Pour son premier long-métrage, Xavier Legrand frappe fort: alors que souvent l'on commet l'erreur nubile de vouloir en dire trop et de se perdre, lui ne filme aucun plan superflu, chaque détail s'inscrivant pleinement dans sa syntaxe, le tout étant intelligemment agencé et faisant uniformément sens.
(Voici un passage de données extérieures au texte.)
Gene list: COCAINE
Species: Homo sapiens
Database: Harmonizome dataset DGIdb Drug Targets 2026
Description: A tropane alkaloid obtained from leaves of the South American shrub Erythroxylon coca. (Chemical Entities of Biological Interest Ontology, CHEBI_27958)
Link: https://dgidb.org/results?searchType=drug&searchTerms=COCAINE
Set type: drug
Association: protein-drug associations by data aggregation and curation
Measurement: association by data aggregation

Genes (12):
- SLC6A1 (solute carrier family 6 member 1)
- CHRNA3 (cholinergic receptor nicotinic alpha 3 subunit)
- SLC6A3 (solute carrier family 6 member 3)
- SCN11A (sodium voltage-gated channel alpha subunit 11)
- SLC6A4 (solute carrier family 6 member 4)
- SCN10A (sodium voltage-gated channel alpha subunit 10)
- SLC6A2 (solute carrier family 6 member 2)
- SCN5A (sodium voltage-gated channel alpha subunit 5)
- DRD3 (dopamine receptor D3)
- GABRA2 (gamma-aminobutyric acid type A receptor subunit alpha2)
- OPRK1 (opioid receptor kappa 1)
- DRD1 (dopamine receptor D1)
Superficial Gastritis
Homo sapiens, Harmonizome dataset DisGeNET Gene-Disease Associations

Link: https://www.disgenet.org/browser/0/1/0/C0267159
Set type: disease
Association: gene-disease associations curated from genetic association studies
Measurement: genetic association by data aggregation from genome-wide association and other genetic association studies

Genes (14):
- PGC (progastricsin)
- CLDN11 (claudin 11)
- CDKN2A (cyclin dependent kinase inhibitor 2A)
- PGA3 (pepsinogen A3)
- GKN1 (gastrokine 1)
- HLA-DQA1 (major histocompatibility complex, class II, DQ alpha 1)
- STAT3 (signal transducer and activator of transcription 3)
- MMP1 (matrix metallopeptidase 1)
- PTGS2 (prostaglandin-endoperoxide synthase 2)
- PCDH17 (protocadherin 17)
- SPP1 (secreted phosphoprotein 1)
- TIMP1 (TIMP metallopeptidase inhibitor 1)
- MT-CO2 (mitochondrially encoded cytochrome c oxidase II)
- SAT2 (spermidine/spermine N1-acetyltransferase family member 2)
COPS6, ARHGAP17, GPKOW, OR13C8, RGPD8, GATC, CLPSL1, TNS4, CLDN34, E2F2, ACYP1, ADD2, PAX5, SCAF4, NPR1, CELSR1, BTN1A1, SUPT16H, ZBTB7A, AGBL1, RMND1, SERPINF1, LEPROT, CLDN10, TRAJ6,
OCM2, PSG4, CA11, NPC2, ZMAT3, OAZ2, SIRT4, ZNF566, TXNDC5, AMMECR1L, FOXN4, IFFO2, KRTAP10-10, IFNAR2, RNF151, AXDND1, EDNRA, GREB1L, RNF213, LMNTD1, RBBP9, ST6GALNAC3, POU2AF1, HDAC8, PTF1A,
USF2, KLC4, ADNP, APOL3, EIF3E, ARAP2, TOLLIP, ADCY8, HSD17B7, ZNF26, NUDT2, RBKS, GNA12, FGF1, GJB7, OVCA2, RAB33A, STXBP3, ACBD3, AFM, TUBA3C, RASA4B, HNRNPK, TEFM, CHODL,
LMAN1L, BTBD2, RTBDN, ELFN1, AP5S1, RPS24, UCMA, SMARCC1, SCRIB, PLEKHB2, SOWAHB, RASD2, ACBD5, SLC22A31, ZSCAN5A, SPATA21, STAC3, METTL17, TMPRSS2, ZNF718, SCEL, FRA10AC1, SEC22B, ARHGAP23, EXOC1L,
DYNC1I2, NAPEPLD, CEACAM21, AMER2, NME4, GUCY1B1, ZNF511-PRAP1, B9D1, XBP1, SCRT1, TSPOAP1, FGL1, IGLL1, ZYX, GARIN3, TPRG1, WBP2, KRT36, DNAJB8, EBPL, TRBJ2-7, FOXD3, BZW2, ZNF45, ZIC3,
NR1D2, TONSL, FSAF1, DDX42, G6PD, TRNT1, TRAPPC2B, ADGRE3, ME3, DCHS1, EPDR1, HNRNPUL2, ETFA, TAF6, GSDMD, MAGEB17, GCK, MAB21L4, HNRNPH1, ARHGAP36, LCE2D, MEA1, NXPH1, PNPLA2, SLC41A3,
OR6C65, CENPF, RINL, SARAF, LAT2, PPP6R1, CROCC, MLLT11, ZNF616, THOC2, PCBD2, ANKS1A, LATS1, SCG2, UBAP2L, WDR19, SFMBT2, SEC22A, SPACA6, SRP54, SYMPK, CDK4, TLNRD1, TMEM213, NPIPB8,
CFLAR, DPH1, CLCA4, LAYN, DRC2, KCTD21, LAMC2, SLC35F5, GPAA1, FZR1, CNEP1R1, EED, FKBP3, LACRT, XPO4, ECM1, GRAP2, RSRC2, CLEC19A, PDS5A, ZBTB2, MSANTD1, TAAR2, NUDT6, DNAAF5,
MED11, UBTD2, POTEH, NDUFA10, NBPF1, C1orf52, ATP5MC3, CENPA, AKAP19, CYTH3, CABP1, TCEAL1, WNT7A, AFF2, TTLL1, TEX46, HAS1, ERCC6L, MCOLN1, UFC1, NPR3, KISS1, GNA11, KANTR, SNTB2,
LSM6, RNF220, P2RY6, CMPK2, STX11, RBM38, MTDH, PRKG1, TMEM25, ATP5PF, GPHN, UBL3, IGLV2-11, ULK2, MCF2, CGB3, SLC7A6, POLR1A, CDAN1, TMIE, CAPN14, HEBP2, MYORG, OGFOD3, LEKR1,
NAA35, OTUB2, TCF15, ATN1, FAM181A, PIH1D2, GGPS1, RABL2B, NIT2, RGSL1, MED27, IL17REL, HIRIP3, ZNF438, THSD7A, USP6, PHAF1, ZNF510, DGKD, COL8A1, ZNF324, TMEM175, NEUROG2, FBXL15, DLX1,
ZFP36L1, ENSA, LCAT, MBD2, CDK16, CRTC2, HCAR1, SIRT2, CREB3L1, CD300LD, FBXL4, ITPRIPL1, MAP3K10, IL24, C1QL2, KYAT1, LRFN3, TMEM37, TIGD1, KANK3, CDR2L, TIMM9, BRK1, RAB5C, SNAPC2,
METTL14, KLHL18, TNNT1, UGT2B7, PRRG3, ANKH, ANKRD55, TDRD6, SLIT3, SLC14A1, CCDC122, HSPA4, TRIM64C, TAB3, SLC12A7, TNKS2, BAHD1, GARIN1B, LSR, SUGP1, KCNIP2, KCNG2, BCR, MYOCD, CCT8,
MYG1, EGR1, ARMC10, SH3PXD2A, KATNAL1, RANBP17, NDUFA13, PIP4K2C, WASHC4, IRF4, TSEN54, TMEM42, ADAM10, ARSJ, ZNF181, MRPS31, DRC3, AHRR, PTPN2, MTMR2, CES3, ACOT9, COX15, FER1L5, CMTM2,
LDAF1, UBAP1, FYTTD1, BCAP31, MT-ND2, EVI5, SLC25A23, DZIP3, TCP11, ATP6V0E1, EIF2AK3, TSPAN15, RFX7, FBXO36, HMMR, AGL, JTB, SNX4, PRDX1, NDRG3, PYGL, GLIS1, WWC3, IFI27, ACTB,
ZC3H14, TRAK1, ALDOA, HMG20A, NPL, ZNF132, PSMB3, FAIM2, RPL21, HLA-DRB1, IGLV1-47, ANKFY1, DUS2, IFIT5, CLHC1, TMEM222, CACNA2D1, KLHL23, FECH, ZNF134, SDR16C5, SH3GLB1, SNRNP40, NETO1, APPBP2,
CRY1, RTTN, RTL1, TMEM95, HADH, LARP4, NAT14, ZNF480, IGHE, PKD1, P3H3, DHODH, PPP1R27, TGM7, DLK1, GNAQ, ZNF208, CRX, TMEM87B, MYLK, ERCC3, TMED9, ARFIP1, TRH, PLPP5,
SNRNP25, GPR162, ICAM3, KLK8, SNX11, ALDH4A1, GCNA, NEIL2, OSBPL1A, SPRY1, NKAIN2, DNAJC18, RAD18, C1QTNF9B, KRT80, FZD9, CD81, AGO1, FLOT1, CLDN6, MTUS2, PIBF1, CARD19, ACTR3B, ZNF549,
SPIN1, SLC35E2B, KBTBD11, TDRD9, RAB17, CYC1, EGLN3, ART5, HIBADH, GJA5, C5orf22, EPCAM, GAS2L2, PAQR7, RPS6KL1, FAT3, NDUFAF5, GPS2, FANCD2, POTEF, ACSS3, PTPRN2, ZNF572, OSCAR, SEC14L5,
P4HTM, AP1M1, MTM1, TAF8, ITM2C, ZNF148, ADAM32, ACTL6A, SLC20A2, MKKS, VCF2, DTWD1, NUCLEOLIN, NECAP1, HAAO, CHCT1, SIM1, TICAM1, HGSNAT, OVOL3, ASL, GPS1, CGRRF1, AKIP1, DRG1,
ATP6V1F, PRNP, MLANA, ATP6V1C2, PPT1, CYP46A1, KCNJ6, CPM, PTPRR, CD109, RTP3, PGM2L1, KRTAP10-1, ANXA4, FGF14, WSCD1, HGF, MYBPC1, PAOX, IFT172, CD55, HMGN2, RASGRP2, HDGF, ACP5,
ELOVL3, VILL, BUB1B, CLCN6, FEZ2, BIRC6, TSR1, LOC730098, SLC35C1, OR4K1, RNF144B, OSBPL9, LINC02961, PRAP1, RBSN, NCAPD3, TMIGD3, P2RX1, PPM1G, NOL3, ATP13A3, TRIM40, ZC3H11A, GBP2, RNF227,
KCNK9, DRC10, HIF1A, RNF216, GALK2, CDK15, JAZF1, CACNA1E, THAP2, OTC, ZNF227, ACVRL1, IDI1, USP46, POLE2, SZRD1, NCS1, FAM47B, EFCAB13, LPAR2, DIRAS1, ZNF91, CXorf58, CCDC127, OSGIN1,
SUOX, LZIC, PINX1, TBC1D24, GHSR, MCOLN3, C4A, RBM26, TULP2, CAB39, RAB39B, PCK2, TSGA13, LXN, ACTG1, MS4A5, EXOC4, RPS19BP1, NEK1, HSD3B1, TPPP, EDC4, ASAP2, ZMAT1, FRMD4B,
DCST2, SH3BP5L, TBC1D19, DNAJB9, FARSB, PLXNB3, TMEM200C, COQ10B, GRK3, DDRGK1, SGMS1, ATP1A3, INPP4A, KIF22, ARL5B, RIMKLB, CDKL4, MRPL52, ZNF85, SMIM22, CACNG4, SLC35E2A, RNLS, DNAJA1, LAMB4,
PLPPR1, PTDSS1, PI4K2B, WDR93, FEZF2, GRWD1, C1orf226, LSM1, CHD6, HMGXB3, ANGPTL2, H2AC25, KCNC4, CTDSP1, CNIH4, GEMIN6, TM4SF20, SPOCK2, TAS2R1, LAMTOR3, CCDC57, ATP1B4, ATP11B, PMPCA, CD164,
CHEK2, PARP1, SMAD2, LDLRAD4, RFC1, SESTD1, SEBOX, KCNE1, CHRDL1, GOLGA6L2, FMOD, BMP6, SGO2, FAM76A, TSR3, CA2, NKX2-6, ZNF862, NT5C3B, BARHL1, NANS, FBRS, EFCAB14, MAP4K5, SLC35B4,
USP32, CCDC146, BCO1, P3R3URF-PIK3R3, EFCAB10, IFT27, PLA2G12A, COL13A1, CIART, WFDC3, CYFIP1, PRSS45P, CHGB, CNPY1, C6orf62, EMG1, CCDC120, NDUFC2, LAIR1, CDON, FASTKD5, STK16, SERPINA10, INHBA, MINDY4,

Abordons d'abord l'excellent travail sur les sons hors-cadre: martèlement des talons dans les couloirs du tribunal (marquant un rythme déjà inquiétant, annonciateur de la tension latente constante dans laquelle baigne le film), vrombissement animal du moteur de la voiture d'Antoine (le père) et crissement des pneus le situant entre le taureau enragé soulevant la poussière et l'ours fonçant sur sa proie, silence nocturne à peine perturbé par le tremblement sonore provoqué par la cage d’ascenseur lors de la scène finale, … Ces sons participent à créer cette ambiance implacable suintante de tension, prenant à la gorge, angoissante à souhait.


Cela s'inscrit dans une partition parfaitement maîtrisée où le rythme devient essentiel, car en déroulant par petites touches le drame social qui se noue et la tragédie qui guette, le tout coupé d'intervalles de paix (quoique toujours menacée), il dessert à merveille la scène finale qui explose à la fin de ce crescendo inarrêtable.


Cette scène finale, tout le monde s'en rappellera tant la force émotionnelle est incommensurable, plus qu'effrayante qu'un film d'horreur auquel on a du mal à croire, horripilante comme seule peut l'être la réalité.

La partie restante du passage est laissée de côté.